◆ Activity ◆
In the listing that follows, locate the line containing "[Tanner 2000a] Tanner, K.G.;" and the line containing "[Lau 2000] Lau, O.D.;". Retype exactly those two lines and every line between them, and nothing more.

◆ Listed entries ◆
--------------------
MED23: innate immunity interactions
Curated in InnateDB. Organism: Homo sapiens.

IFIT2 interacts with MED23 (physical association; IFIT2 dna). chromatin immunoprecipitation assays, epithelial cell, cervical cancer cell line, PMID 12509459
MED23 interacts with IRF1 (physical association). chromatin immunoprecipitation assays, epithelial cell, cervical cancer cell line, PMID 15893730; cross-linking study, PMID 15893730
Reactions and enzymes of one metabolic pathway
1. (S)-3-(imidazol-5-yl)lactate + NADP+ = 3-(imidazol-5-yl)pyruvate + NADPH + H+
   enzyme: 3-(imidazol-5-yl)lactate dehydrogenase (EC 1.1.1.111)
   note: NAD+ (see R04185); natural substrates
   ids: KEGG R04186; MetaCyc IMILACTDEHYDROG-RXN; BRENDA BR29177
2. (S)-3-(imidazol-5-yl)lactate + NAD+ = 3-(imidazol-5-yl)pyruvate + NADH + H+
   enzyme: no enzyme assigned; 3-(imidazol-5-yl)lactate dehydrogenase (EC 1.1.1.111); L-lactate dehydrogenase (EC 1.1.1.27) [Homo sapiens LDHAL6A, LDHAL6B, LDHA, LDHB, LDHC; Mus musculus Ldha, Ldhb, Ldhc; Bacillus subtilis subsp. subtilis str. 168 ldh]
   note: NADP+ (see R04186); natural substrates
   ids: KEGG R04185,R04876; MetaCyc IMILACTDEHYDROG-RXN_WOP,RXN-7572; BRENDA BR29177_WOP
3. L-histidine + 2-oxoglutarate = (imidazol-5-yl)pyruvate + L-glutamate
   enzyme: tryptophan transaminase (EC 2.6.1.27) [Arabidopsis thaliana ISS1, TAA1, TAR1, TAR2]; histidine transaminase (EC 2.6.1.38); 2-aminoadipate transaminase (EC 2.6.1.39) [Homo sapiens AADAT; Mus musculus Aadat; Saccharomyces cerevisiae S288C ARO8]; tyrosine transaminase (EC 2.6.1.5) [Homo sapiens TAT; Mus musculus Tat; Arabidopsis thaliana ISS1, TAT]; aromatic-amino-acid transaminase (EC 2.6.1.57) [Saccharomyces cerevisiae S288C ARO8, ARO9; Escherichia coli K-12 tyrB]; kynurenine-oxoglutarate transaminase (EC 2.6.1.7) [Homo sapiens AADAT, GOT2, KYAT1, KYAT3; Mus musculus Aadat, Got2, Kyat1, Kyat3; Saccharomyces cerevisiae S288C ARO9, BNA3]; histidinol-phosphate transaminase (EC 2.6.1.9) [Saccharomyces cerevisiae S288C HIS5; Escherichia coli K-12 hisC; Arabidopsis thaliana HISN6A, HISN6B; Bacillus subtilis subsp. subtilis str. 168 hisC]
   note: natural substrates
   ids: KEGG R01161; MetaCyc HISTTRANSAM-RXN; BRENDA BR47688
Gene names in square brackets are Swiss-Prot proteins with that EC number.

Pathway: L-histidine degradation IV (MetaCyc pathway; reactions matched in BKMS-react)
--------------------
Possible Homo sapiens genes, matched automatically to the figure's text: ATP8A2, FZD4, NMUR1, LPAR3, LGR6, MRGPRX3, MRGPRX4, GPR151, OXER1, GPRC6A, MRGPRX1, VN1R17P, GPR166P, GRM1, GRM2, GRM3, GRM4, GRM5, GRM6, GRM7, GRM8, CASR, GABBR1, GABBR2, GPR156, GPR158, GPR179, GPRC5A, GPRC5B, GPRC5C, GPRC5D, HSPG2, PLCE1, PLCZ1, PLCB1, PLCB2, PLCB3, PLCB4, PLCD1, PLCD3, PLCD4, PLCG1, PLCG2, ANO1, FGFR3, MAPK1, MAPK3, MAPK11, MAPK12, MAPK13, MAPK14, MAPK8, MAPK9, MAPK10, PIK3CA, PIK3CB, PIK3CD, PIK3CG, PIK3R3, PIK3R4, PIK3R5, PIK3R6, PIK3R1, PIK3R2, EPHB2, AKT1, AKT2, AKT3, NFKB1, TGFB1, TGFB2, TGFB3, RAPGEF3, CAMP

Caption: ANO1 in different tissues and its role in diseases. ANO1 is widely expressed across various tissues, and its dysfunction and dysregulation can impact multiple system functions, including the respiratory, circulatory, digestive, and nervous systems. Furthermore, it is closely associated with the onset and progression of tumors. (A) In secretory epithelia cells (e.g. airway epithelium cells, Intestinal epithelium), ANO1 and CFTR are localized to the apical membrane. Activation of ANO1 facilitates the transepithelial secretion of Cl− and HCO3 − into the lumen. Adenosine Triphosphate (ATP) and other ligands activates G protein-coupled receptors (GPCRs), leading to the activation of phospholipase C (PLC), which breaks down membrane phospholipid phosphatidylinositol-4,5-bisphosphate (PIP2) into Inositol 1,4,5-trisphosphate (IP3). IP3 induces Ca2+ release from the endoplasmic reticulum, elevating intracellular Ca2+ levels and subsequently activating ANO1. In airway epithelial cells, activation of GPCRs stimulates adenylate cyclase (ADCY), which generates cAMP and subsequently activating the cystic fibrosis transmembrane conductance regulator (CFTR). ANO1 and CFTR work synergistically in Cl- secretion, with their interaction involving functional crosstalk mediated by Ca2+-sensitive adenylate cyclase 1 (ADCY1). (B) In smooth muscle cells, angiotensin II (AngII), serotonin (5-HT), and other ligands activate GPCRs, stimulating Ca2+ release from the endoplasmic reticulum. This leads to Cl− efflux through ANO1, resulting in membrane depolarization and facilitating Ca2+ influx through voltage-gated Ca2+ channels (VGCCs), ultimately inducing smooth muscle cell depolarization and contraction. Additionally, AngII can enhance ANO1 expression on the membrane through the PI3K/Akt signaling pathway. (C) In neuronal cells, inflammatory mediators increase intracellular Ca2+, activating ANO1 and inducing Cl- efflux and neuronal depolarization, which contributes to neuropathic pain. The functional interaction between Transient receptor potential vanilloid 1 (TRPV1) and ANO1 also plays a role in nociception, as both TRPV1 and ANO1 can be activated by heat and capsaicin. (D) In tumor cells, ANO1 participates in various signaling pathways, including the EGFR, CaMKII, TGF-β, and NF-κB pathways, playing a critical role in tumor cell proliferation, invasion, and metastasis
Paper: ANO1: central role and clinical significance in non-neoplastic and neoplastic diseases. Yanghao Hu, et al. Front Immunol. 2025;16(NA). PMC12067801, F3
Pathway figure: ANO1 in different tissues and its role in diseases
--------------------
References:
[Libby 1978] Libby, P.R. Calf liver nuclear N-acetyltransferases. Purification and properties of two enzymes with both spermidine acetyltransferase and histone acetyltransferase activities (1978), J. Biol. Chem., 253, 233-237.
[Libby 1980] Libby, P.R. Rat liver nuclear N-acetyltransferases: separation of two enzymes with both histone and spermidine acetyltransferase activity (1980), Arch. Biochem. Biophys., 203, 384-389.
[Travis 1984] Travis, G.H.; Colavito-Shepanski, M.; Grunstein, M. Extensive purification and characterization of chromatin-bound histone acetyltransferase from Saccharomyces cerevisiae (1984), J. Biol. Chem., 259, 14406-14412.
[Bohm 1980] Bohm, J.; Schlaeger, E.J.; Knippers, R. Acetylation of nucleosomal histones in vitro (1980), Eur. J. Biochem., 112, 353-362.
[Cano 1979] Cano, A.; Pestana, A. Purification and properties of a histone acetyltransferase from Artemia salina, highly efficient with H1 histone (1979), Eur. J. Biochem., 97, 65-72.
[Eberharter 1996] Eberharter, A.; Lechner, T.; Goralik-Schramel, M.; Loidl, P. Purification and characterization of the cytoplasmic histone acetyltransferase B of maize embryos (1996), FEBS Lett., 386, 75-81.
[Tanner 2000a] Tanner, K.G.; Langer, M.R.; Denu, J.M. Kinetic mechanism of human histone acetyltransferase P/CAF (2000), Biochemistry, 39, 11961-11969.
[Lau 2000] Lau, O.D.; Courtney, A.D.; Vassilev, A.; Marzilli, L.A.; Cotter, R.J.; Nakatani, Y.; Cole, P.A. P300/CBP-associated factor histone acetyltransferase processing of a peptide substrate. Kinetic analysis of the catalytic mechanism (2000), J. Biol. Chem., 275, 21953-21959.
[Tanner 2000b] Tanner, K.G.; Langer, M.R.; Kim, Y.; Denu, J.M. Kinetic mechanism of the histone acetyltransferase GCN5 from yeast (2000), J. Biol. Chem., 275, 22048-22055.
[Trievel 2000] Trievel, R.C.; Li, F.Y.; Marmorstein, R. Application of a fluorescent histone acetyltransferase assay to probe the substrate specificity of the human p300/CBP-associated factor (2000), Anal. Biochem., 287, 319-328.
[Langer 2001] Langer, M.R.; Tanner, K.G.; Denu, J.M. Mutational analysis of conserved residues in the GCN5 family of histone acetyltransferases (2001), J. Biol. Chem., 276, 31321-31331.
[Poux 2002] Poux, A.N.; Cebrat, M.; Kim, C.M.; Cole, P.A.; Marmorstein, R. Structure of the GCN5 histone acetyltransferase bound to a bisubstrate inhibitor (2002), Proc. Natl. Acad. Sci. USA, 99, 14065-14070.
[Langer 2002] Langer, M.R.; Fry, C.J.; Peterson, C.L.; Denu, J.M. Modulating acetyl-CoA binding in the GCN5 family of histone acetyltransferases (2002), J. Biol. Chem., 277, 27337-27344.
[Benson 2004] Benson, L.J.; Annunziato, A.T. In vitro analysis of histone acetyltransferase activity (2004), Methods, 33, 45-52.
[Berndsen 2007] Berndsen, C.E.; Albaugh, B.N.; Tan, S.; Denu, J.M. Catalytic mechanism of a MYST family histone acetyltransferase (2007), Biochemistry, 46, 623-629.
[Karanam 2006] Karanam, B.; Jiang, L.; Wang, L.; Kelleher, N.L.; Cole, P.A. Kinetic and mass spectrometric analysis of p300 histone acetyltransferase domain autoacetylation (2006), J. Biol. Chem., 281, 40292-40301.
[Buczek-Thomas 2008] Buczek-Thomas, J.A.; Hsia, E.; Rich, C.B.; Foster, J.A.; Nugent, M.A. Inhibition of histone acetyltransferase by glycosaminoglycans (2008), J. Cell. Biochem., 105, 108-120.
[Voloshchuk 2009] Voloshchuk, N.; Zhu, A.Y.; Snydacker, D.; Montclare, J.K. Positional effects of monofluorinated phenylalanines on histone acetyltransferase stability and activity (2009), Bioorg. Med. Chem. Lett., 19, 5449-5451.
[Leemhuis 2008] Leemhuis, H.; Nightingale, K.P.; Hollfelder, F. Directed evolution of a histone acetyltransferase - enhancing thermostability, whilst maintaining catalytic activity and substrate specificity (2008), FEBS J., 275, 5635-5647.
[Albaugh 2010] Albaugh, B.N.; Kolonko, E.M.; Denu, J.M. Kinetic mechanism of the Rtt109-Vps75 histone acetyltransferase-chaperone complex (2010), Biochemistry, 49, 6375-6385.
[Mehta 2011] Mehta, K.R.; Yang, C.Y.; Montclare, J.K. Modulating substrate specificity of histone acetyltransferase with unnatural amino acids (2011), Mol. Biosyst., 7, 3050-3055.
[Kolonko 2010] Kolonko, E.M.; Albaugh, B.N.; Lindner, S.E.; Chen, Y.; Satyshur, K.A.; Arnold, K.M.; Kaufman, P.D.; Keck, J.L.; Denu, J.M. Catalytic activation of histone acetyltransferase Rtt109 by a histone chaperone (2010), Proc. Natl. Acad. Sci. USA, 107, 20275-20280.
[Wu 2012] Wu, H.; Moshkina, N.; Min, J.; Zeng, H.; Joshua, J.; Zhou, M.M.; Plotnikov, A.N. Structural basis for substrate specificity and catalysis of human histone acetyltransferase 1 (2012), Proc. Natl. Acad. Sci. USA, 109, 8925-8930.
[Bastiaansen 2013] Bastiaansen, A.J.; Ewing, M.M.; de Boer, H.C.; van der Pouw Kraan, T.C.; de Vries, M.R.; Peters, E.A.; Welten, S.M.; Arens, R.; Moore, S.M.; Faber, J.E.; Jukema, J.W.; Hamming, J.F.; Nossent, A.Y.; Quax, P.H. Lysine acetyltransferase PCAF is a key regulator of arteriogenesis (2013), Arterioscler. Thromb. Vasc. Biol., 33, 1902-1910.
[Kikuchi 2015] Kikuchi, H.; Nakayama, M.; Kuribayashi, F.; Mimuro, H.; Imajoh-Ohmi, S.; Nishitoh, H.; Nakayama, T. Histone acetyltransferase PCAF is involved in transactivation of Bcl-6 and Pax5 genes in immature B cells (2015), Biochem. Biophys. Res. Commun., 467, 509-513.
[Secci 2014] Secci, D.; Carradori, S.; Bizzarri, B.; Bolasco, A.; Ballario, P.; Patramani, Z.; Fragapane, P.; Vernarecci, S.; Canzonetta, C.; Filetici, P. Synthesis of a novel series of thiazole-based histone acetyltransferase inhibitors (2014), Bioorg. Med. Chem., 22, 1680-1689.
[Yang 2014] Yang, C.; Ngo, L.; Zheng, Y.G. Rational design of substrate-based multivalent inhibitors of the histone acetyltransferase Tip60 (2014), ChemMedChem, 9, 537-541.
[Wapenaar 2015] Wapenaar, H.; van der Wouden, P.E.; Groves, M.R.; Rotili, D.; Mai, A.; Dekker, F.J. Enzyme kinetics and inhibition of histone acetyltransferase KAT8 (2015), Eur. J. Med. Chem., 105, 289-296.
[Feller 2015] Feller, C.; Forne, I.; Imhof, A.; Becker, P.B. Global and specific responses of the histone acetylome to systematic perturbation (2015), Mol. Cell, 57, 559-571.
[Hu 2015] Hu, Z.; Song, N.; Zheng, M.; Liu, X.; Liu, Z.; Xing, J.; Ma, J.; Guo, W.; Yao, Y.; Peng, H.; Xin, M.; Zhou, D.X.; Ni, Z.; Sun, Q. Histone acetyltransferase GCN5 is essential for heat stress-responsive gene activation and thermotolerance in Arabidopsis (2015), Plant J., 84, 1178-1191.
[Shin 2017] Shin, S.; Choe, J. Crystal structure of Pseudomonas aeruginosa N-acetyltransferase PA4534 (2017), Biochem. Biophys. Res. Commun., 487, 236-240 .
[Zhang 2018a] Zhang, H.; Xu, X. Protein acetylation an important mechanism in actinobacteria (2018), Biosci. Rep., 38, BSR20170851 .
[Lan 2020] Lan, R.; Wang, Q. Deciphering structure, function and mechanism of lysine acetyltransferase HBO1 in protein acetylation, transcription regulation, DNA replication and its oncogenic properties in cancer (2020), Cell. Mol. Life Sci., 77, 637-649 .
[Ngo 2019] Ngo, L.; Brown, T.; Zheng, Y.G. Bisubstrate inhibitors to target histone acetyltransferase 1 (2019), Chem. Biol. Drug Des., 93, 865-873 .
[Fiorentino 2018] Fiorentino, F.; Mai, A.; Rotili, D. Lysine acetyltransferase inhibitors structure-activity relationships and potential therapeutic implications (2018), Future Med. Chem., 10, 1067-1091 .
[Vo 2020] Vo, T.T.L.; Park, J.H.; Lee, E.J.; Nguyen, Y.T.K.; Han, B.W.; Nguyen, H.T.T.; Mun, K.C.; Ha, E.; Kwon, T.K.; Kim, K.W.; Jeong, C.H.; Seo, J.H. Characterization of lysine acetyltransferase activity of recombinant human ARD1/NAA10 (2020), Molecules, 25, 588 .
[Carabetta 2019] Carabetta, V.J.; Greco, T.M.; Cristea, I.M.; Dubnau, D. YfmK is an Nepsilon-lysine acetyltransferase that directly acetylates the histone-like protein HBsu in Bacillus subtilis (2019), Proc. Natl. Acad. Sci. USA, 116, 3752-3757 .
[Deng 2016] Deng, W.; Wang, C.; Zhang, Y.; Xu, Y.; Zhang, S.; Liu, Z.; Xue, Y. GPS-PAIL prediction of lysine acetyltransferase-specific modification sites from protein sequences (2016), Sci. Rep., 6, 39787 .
--------------------
◆ Result for this exercise ◆
[Tanner 2000a] Tanner, K.G.; Langer, M.R.; Denu, J.M. Kinetic mechanism of human histone acetyltransferase P/CAF (2000), Biochemistry, 39, 11961-11969.
[Lau 2000] Lau, O.D.; Courtney, A.D.; Vassilev, A.; Marzilli, L.A.; Cotter, R.J.; Nakatani, Y.; Cole, P.A. P300/CBP-associated factor histone acetyltransferase processing of a peptide substrate. Kinetic analysis of the catalytic mechanism (2000), J. Biol. Chem., 275, 21953-21959.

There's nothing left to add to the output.